— EXERCISE —
From the data below, please reproduce exactly everything from the line that contains "3-Dimethylubiquinonol 3-methyltransferase |" down to the line that contains "2-octaprenyl-6-methoxyphenol hydroxylase (anaerobic)", with both ends included.

— INPUT DATA —
Ubiquinone and other terpenoid-quinone biosynthesis in Acinetobacter baumannii 6013113
Subsystem of AGORA2 Acinetobacter baumannii 6013113, a genome-scale metabolic model of Acinetobacter baumannii 6013113, version 2.01. It holds 22 reactions and 8 genes.

reaction | equation | compartment | EC | gene rule | PMID
oxidoreductase | 2-Octaprenyl-3-methyl-6-methoxy-1,4-benzoquinone + NADPH + O2 → H2O + NADP+ + 2-Octaprenyl-3-methyl-5-hydroxy-6-methoxy-1,4-benzoquinone | cytosol | 1.14.13.- | Acinetobacter_baumannii_6013113__.RAST.CDS.2604 | -
3-demethylubiquinone-9 3-o-methyltransferase | S-Adenosyl-L-methionine + 2-Octaprenyl-3-methyl-5-hydroxy-6-methoxy-1,4-benzoquinone ⇌ S-Adenosyl-L-homocysteine + Ubiquinone-8 | cytosol | 2.1.1.64 | Acinetobacter_baumannii_6013113__.RAST.CDS.746 | -
S-adenosylmethione:2-demthylmenaquinone methyltransferase (menaquinone 7), reversed | S-Adenosyl-L-homocysteine + H+ + Menaquinone 7 → 2-Demethylmenaquinone 7 + S-Adenosyl-L-methionine | cytosol | 2.1.1.163 | - | -
1,4-dihydroxy-2-naphthoate polyprenyltransferase | 2-Demethylmenaquinone 7 + CO2 + NADH + Diphosphate → 1,4-Dihydroxy-2-naphthoate + all-trans-Heptaprenyl diphosphate + NAD+ | cytosol | 2.5.1.74 | - | -
1,4-dihydroxy-2-naphthoate octaprenyltransferase | 1,4-Dihydroxy-2-naphthoate + H+ + all-trans-Octaprenyl diphosphate → 2-Demethylmenaquinol 8 + CO2 + Diphosphate | cytosol | 2.5.1.74 | - | -
S-adenosylmethione:2-demthylmenaquinole methyltransferase (menaquinone 8) | 2-Demethylmenaquinol 8 + S-Adenosyl-L-methionine → S-Adenosyl-L-homocysteine + H+ + Menaquinol 8 | cytosol | 2.1.1.163 | - | -
3-Dimethylubiquinonol 3-methyltransferase | 2-Octaprenyl-3-methyl-5-hydroxy-6-methoxy-1,4-benzoquinol + S-Adenosyl-L-methionine → S-Adenosyl-L-homocysteine + H+ + Ubiquinol-8 | cytosol | 2.1.1.64 | - | -
2-octaprenyl-6-hydroxyphenol methylase | 2-Octaprenyl-6-hydroxyphenol + S-Adenosyl-L-methionine → 2-Octaprenyl-6-methoxyphenol + S-Adenosyl-L-homocysteine + H+ | cytosol | 2.1.1.222, 2.1.1.64 | Acinetobacter_baumannii_6013113__.RAST.CDS.746 | -
2-octaprenyl-6-methoxyphenol hydroxylase | 2-Octaprenyl-6-methoxyphenol + O2 → 2-Octaprenyl-6-methoxy-1,4-benzoquinone + H2O | cytosol | 1.14.13.- | Acinetobacter_baumannii_6013113__.RAST.CDS.2603 | -
2-octaprenyl-6-methoxyphenol hydroxylase (anaerobic) | 2-Octaprenyl-6-methoxyphenol + 2 ATP + 3 H2O + NAD+ → 2-Octaprenyl-6-methoxy-1,4-benzoquinol + 2 ADP + 3 H+ + NADH + 2 phosphate | cytosol | 1.14.13.- | - | -
2-Octaprenyl-6-methoxy-benzoquinol methylase | 2-Octaprenyl-6-methoxy-1,4-benzoquinol + S-Adenosyl-L-methionine → 2-Octaprenyl-3-methyl-6-methoxy- 1,4-benzoquinol + S-Adenosyl-L-homocysteine + H+ | cytosol | 2.1.1.201 | - | -
2-Octaprenyl-3-methyl-6-methoxy-1,4-benzoquinol hydroxylase (anaerobic) | 2-Octaprenyl-3-methyl-6-methoxy- 1,4-benzoquinol + 2 ATP + 3 H2O + NAD+ → 2-Octaprenyl-3-methyl-5-hydroxy-6-methoxy-1,4-benzoquinol + 2 ADP + 3 H+ + NADH + 2 phosphate | cytosol | 1.14.13.- | - | -
Chorismate pyruvate lyase | chorismate → 4-hydroxybenzoate + Pyruvate | cytosol | 4.1.3.40 | Acinetobacter_baumannii_6013113__.RAST.CDS.3778 | -
Hydroxybenzoate octaprenyltransferase | 4-hydroxybenzoate + all-trans-Octaprenyl diphosphate → 3-Octaprenyl-4-hydroxybenzoate + Diphosphate | cytosol | 2.5.1.39 | Acinetobacter_baumannii_6013113__.RAST.CDS.3779 | -
Octaprenyl-hydroxybenzoate decarboxylase | 3-Octaprenyl-4-hydroxybenzoate + H+ → 2-Octaprenylphenol + CO2 | cytosol | 4.1.1.- | - | -
R04987 | 2-Octaprenylphenol + H+ + NADPH + O2 → 2-Octaprenyl-6-hydroxyphenol + H2O + NADP+ | cytosol | 1.14.13.- | Acinetobacter_baumannii_6013113__.RAST.CDS.1196 | -
2-Octaprenylphenol hydroxylase (anaerobic) | 2-Octaprenylphenol + 2 ATP + 3 H2O + NAD+ → 2-Octaprenyl-6-hydroxyphenol + 2 ADP + 3 H+ + NADH + 2 phosphate | cytosol | - | - | -
2 succinyl 6 hydroxy 2 4 cyclohexadiene 1 carboxylate synthase | 2-Oxoglutarate + H+ + Isochorismate ⇌ 2-Succinyl-6-hydroxy-2,4-cyclohexadiene-1-carboxylate + CO2 + Pyruvate | cytosol | 4.2.99.20, 2.2.1.9 | - | -
O-succinylbenzoate-CoA synthase | 2-Succinyl-6-hydroxy-2,4-cyclohexadiene-1-carboxylate → H2O + o-Succinylbenzoate | cytosol | 4.2.1.- | - | -
o-succinylbenzoate-CoA ligase | ATP + CoA + o-Succinylbenzoate → AMP + Diphosphate + O-Succinylbenzoyl-CoA | cytosol | 6.2.1.26 | - | -
naphthoate synthase | O-Succinylbenzoyl-CoA → CoA + 1,4-Dihydroxy-2-naphthoate | cytosol | 4.1.3.36 | - | -
isochorismate synthase | chorismate ⇌ Isochorismate | cytosol | 5.4.99.6 | Acinetobacter_baumannii_6013113__.RAST.CDS.1480 or Acinetobacter_baumannii_6013113__.RAST.CDS.3552 | -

— ANSWER TO THE EXERCISE —
3-Dimethylubiquinonol 3-methyltransferase | 2-Octaprenyl-3-methyl-5-hydroxy-6-methoxy-1,4-benzoquinol + S-Adenosyl-L-methionine → S-Adenosyl-L-homocysteine + H+ + Ubiquinol-8 | cytosol | 2.1.1.64 | - | -
2-octaprenyl-6-hydroxyphenol methylase | 2-Octaprenyl-6-hydroxyphenol + S-Adenosyl-L-methionine → 2-Octaprenyl-6-methoxyphenol + S-Adenosyl-L-homocysteine + H+ | cytosol | 2.1.1.222, 2.1.1.64 | Acinetobacter_baumannii_6013113__.RAST.CDS.746 | -
2-octaprenyl-6-methoxyphenol hydroxylase | 2-Octaprenyl-6-methoxyphenol + O2 → 2-Octaprenyl-6-methoxy-1,4-benzoquinone + H2O | cytosol | 1.14.13.- | Acinetobacter_baumannii_6013113__.RAST.CDS.2603 | -
2-octaprenyl-6-methoxyphenol hydroxylase (anaerobic) | 2-Octaprenyl-6-methoxyphenol + 2 ATP + 3 H2O + NAD+ → 2-Octaprenyl-6-methoxy-1,4-benzoquinol + 2 ADP + 3 H+ + NADH + 2 phosphate | cytosol | 1.14.13.- | - | -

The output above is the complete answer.